ACTIVITY: Transcribe the listing below only from the line with "- CYP1A1 (PMID 21781905)" up to and including the line with "- CYP1A2 (PMID 15659567)".

SOURCE RECORDS:

★ ★ ★ ★ ★

2,3',4,4',5-pentachlorobiphenyl
Homo sapiens, Comparative Toxicogenomics Database, MeSH C070055

2,3',4,4',5-pentachlorobiphenyl results in increased expression of mRNA:
- LDHA, NCF1, NCF4, PDK1, PKM, SLC2A1 (PMID 30821169)
- AHR, CYBB (PMID 31251971)
- AKT1 (PMID 25644787)
- CYP11B2 (PMID 20574914)
- CYP1A1 (PMID 21781905)

2,3',4,4',5-pentachlorobiphenyl results in decreased expression of protein:
- OCLN, TJP1 (PMID 20299304)
- SERPINA7 (PMID 19750101)
- SLC5A5 (PMID 25644787)

2,3',4,4',5-pentachlorobiphenyl results in increased activity of protein:
- AHR (PMID 10448124)
- NR1I2 (PMID 15885729)
- NR3C1 (PMID 21782008)

2,3',4,4',5-pentachlorobiphenyl results in decreased phosphorylation of protein:
- MAPK1, MAPK3 (PMID 19751709)

2,3',4,4',5-pentachlorobiphenyl results in decreased activity of protein:
- CYP1A2 (PMID 15659567)

2,3',4,4',5-pentachlorobiphenyl results in increased localization of protein:
- NCF1 (PMID 20299304)

2,3',4,4',5-pentachlorobiphenyl results in increased phosphorylation of protein:
- NCF1 (PMID 20299304)

2,3',4,4',5-pentachlorobiphenyl results in increased mutagenesis of gene:
- PIGA (PMID 32199159)

2,3',4,4',5-pentachlorobiphenyl results in increased expression of protein:
- PKM (PMID 30821169)

2,3',4,4',5-pentachlorobiphenyl results in decreased expression of mRNA:
- SLC5A5 (PMID 25644787)

2,3',4,4',5-pentachlorobiphenyl results in decreased secretion of protein:
- TG (PMID 25644787)

Interactions in context:
- 2,3',4,4',5-pentachlorobiphenyl promotes the reaction [AHR protein results in increased expression of CYP1A1 mRNA] (PMID 21781905)
- AHR protein affects the reaction [2,3',4,4',5-pentachlorobiphenyl results in increased expression of CYBB mRNA] (PMID 31251971)
- AHR protein affects the reaction [2,3',4,4',5-pentachlorobiphenyl results in increased expression of LDHA mRNA] (PMID 31251971)
- AHR protein affects the reaction [2,3',4,4',5-pentachlorobiphenyl results in increased expression of NCF1 mRNA] (PMID 31251971)
- AHR protein affects the reaction [2,3',4,4',5-pentachlorobiphenyl results in increased expression of NCF4 mRNA] (PMID 31251971)
- AHR protein affects the reaction [2,3',4,4',5-pentachlorobiphenyl results in increased expression of PDK1 mRNA] (PMID 31251971)
- AHR protein affects the reaction [2,3',4,4',5-pentachlorobiphenyl results in increased expression of PKM mRNA] (PMID 31251971)
- AHR protein affects the reaction [2,3',4,4',5-pentachlorobiphenyl results in increased expression of PKM protein] (PMID 31251971)
- AHR protein affects the reaction [2,3',4,4',5-pentachlorobiphenyl results in increased expression of SLC2A1 mRNA] (PMID 31251971)
- 2,3',4,4',5-pentachlorobiphenyl results in increased expression of and results in increased phosphorylation of AKT1 protein (PMID 25644787)
- 2-(4-morpholinyl)-8-phenyl-4H-1-benzopyran-4-one inhibits the reaction [2,3',4,4',5-pentachlorobiphenyl results in increased phosphorylation of AKT1 protein] (PMID 25644787)
- 2,3',4,4',5-pentachlorobiphenyl inhibits the reaction [Dihydrotestosterone results in increased activity of AR protein] (PMID 21357386, 26022396)
- 2,3',4,4',5-pentachlorobiphenyl inhibits the reaction [Metribolone results in increased activity of AR protein] (PMID 18324785)
- 2,3',4,4',5-pentachlorobiphenyl promotes the reaction [NCF1 protein binds to CYBB protein] (PMID 20299304)
- 2,3',4,4',5-pentachlorobiphenyl promotes the reaction [NCF1 protein modified form binds to CYBB protein] (PMID 20299304)
- 2,3',4,4',5-pentachlorobiphenyl inhibits the reaction [Tetrachlorodibenzodioxin results in increased activity of CYP1A2 protein] (PMID 18493746)
- CYP2B6 gene SNP affects the susceptibility to 2,3',4,4',5-pentachlorobiphenyl (PMID 25839716)
- CYP2B6 protein results in increased metabolism of 2,3',4,4',5-pentachlorobiphenyl (PMID 27208082)
- 2,3',4,4',5-pentachlorobiphenyl results in increased phosphorylation of and affects the localization of FOXO3 protein (PMID 25644787)
- 2-(4-morpholinyl)-8-phenyl-4H-1-benzopyran-4-one inhibits the reaction [2,3',4,4',5-pentachlorobiphenyl results in increased phosphorylation of FOXO3 protein] (PMID 25644787)
- [2,3',4,4',5-pentachlorobiphenyl co-treated with Lipopolysaccharides] results in increased phosphorylation of and affects the localization of IRF3 protein (PMID 22906770)
- IRF3 mutant form inhibits the reaction [[2,3',4,4',5-pentachlorobiphenyl co-treated with Lipopolysaccharides] results in decreased expression of OCLN protein] (PMID 22906770)
- IRF3 results in increased susceptibility to [2,3',4,4',5-pentachlorobiphenyl co-treated with Lipopolysaccharides] (PMID 22906770)
- Acetylcysteine inhibits the reaction [2,3',4,4',5-pentachlorobiphenyl results in increased expression of LDHA mRNA] (PMID 30821169, 31251971)
- PKM protein affects the reaction [2,3',4,4',5-pentachlorobiphenyl results in increased expression of LDHA mRNA] (PMID 31251971)
- acetovanillone inhibits the reaction [2,3',4,4',5-pentachlorobiphenyl results in increased phosphorylation of NCF1 protein] (PMID 20299304)
- 2,3',4,4',5-pentachlorobiphenyl binds to and results in increased activity of NR1I2 protein (PMID 16054614)
- 2,3',4,4',5-pentachlorobiphenyl inhibits the reaction [Budesonide results in increased activity of NR3C1 protein] (PMID 21782008)
- [2,3',4,4',5-pentachlorobiphenyl co-treated with Lipopolysaccharides] results in decreased expression of OCLN protein (PMID 22906770)
- ethyl 6-(N-(2-chloro-4-fluorophenyl)sulfamoyl)cyclohex-1-ene-1-carboxylate inhibits the reaction [[2,3',4,4',5-pentachlorobiphenyl co-treated with Lipopolysaccharides] results in decreased expression of OCLN protein] (PMID 22906770)
- Acetylcysteine inhibits the reaction [2,3',4,4',5-pentachlorobiphenyl results in increased expression of PDK1 mRNA] (PMID 30821169, 31251971)
- PKM protein affects the reaction [2,3',4,4',5-pentachlorobiphenyl results in increased expression of PDK1 mRNA] (PMID 31251971)
- 2,3',4,4',5-pentachlorobiphenyl inhibits the reaction [16 alpha-ethyl-21-hydroxy-19-nor-4-pregnene-3,20-dione results in increased activity of PGR protein] (PMID 26022396)
- 1,2-dichloroethylene inhibits the reaction [2,3',4,4',5-pentachlorobiphenyl results in increased mutagenesis of PIGA gene] (PMID 32199159)
- 2,3',4,4',5-pentachlorobiphenyl results in increased expression of and affects the localization of and results in decreased activity of PKM protein (PMID 30821169)
- 2,3',4,4',5-pentachlorobiphenyl results in increased expression of and affects the localization of PKM protein (PMID 31251971)
- Acetylcysteine inhibits the reaction [2,3',4,4',5-pentachlorobiphenyl results in increased expression of PKM mRNA] (PMID 31251971)
- Acetylcysteine inhibits the reaction [2,3',4,4',5-pentachlorobiphenyl results in increased expression of PKM protein] (PMID 30821169)
- PKM protein affects the reaction [2,3',4,4',5-pentachlorobiphenyl results in increased expression of SLC2A1 mRNA] (PMID 31251971)
- Acetylcysteine inhibits the reaction [2,3',4,4',5-pentachlorobiphenyl results in increased expression of SLC2A1 mRNA] (PMID 30821169, 31251971)
- 2-(4-morpholinyl)-8-phenyl-4H-1-benzopyran-4-one inhibits the reaction [2,3',4,4',5-pentachlorobiphenyl results in decreased expression of SLC5A5 protein] (PMID 25644787)
- acetovanillone inhibits the reaction [2,3',4,4',5-pentachlorobiphenyl results in decreased expression of TJP1 protein] (PMID 20299304)
- [2,3',4,4',5-pentachlorobiphenyl co-treated with Lipopolysaccharides] results in decreased expression of TJP2 protein (PMID 22906770)
- 2,3',4,4',5-pentachlorobiphenyl affects the expression of and affects the secretion of TSHB protein (PMID 19750101)
Pathway figure: ADT Reduced Metabolites in Ketogenesis and Fatty Acid Metabolism
Paper: Metabolomic effects of androgen deprivation therapy treatment for prostate cancer. Jen‐Tsan Chi, et al. Cancer Med. 2020 Jun;9(11):3691-3702. PMC7286468, F4

Caption: ADT Reduced Metabolites in Ketogenesis and Fatty Acid Metabolism. (A) The metabolic pathway of fatty acid, acylcarnitine and ketones in the context of cellular metabolisms in the cytosols and mitochondria. (B, C) ADT reduced the levels of 3‐hydroxybutryic acid (B), fatty acid (palmitoleic acid), and acylcarnitine (octyanoyl‐carnitine, palmitoyl‐carnitine) (C) without changing the levels of free carnitine. The statistical significance (P values) of ADT‐induced changes of indicated metabolites is indicated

★ ★ ★ ★ ★

ANSWER FOR THIS EXERCISE:
- CYP1A1 (PMID 21781905)

2,3',4,4',5-pentachlorobiphenyl results in decreased expression of protein:
- OCLN, TJP1 (PMID 20299304)
- SERPINA7 (PMID 19750101)
- SLC5A5 (PMID 25644787)

2,3',4,4',5-pentachlorobiphenyl results in increased activity of protein:
- AHR (PMID 10448124)
- NR1I2 (PMID 15885729)
- NR3C1 (PMID 21782008)

2,3',4,4',5-pentachlorobiphenyl results in decreased phosphorylation of protein:
- MAPK1, MAPK3 (PMID 19751709)

2,3',4,4',5-pentachlorobiphenyl results in decreased activity of protein:
- CYP1A2 (PMID 15659567)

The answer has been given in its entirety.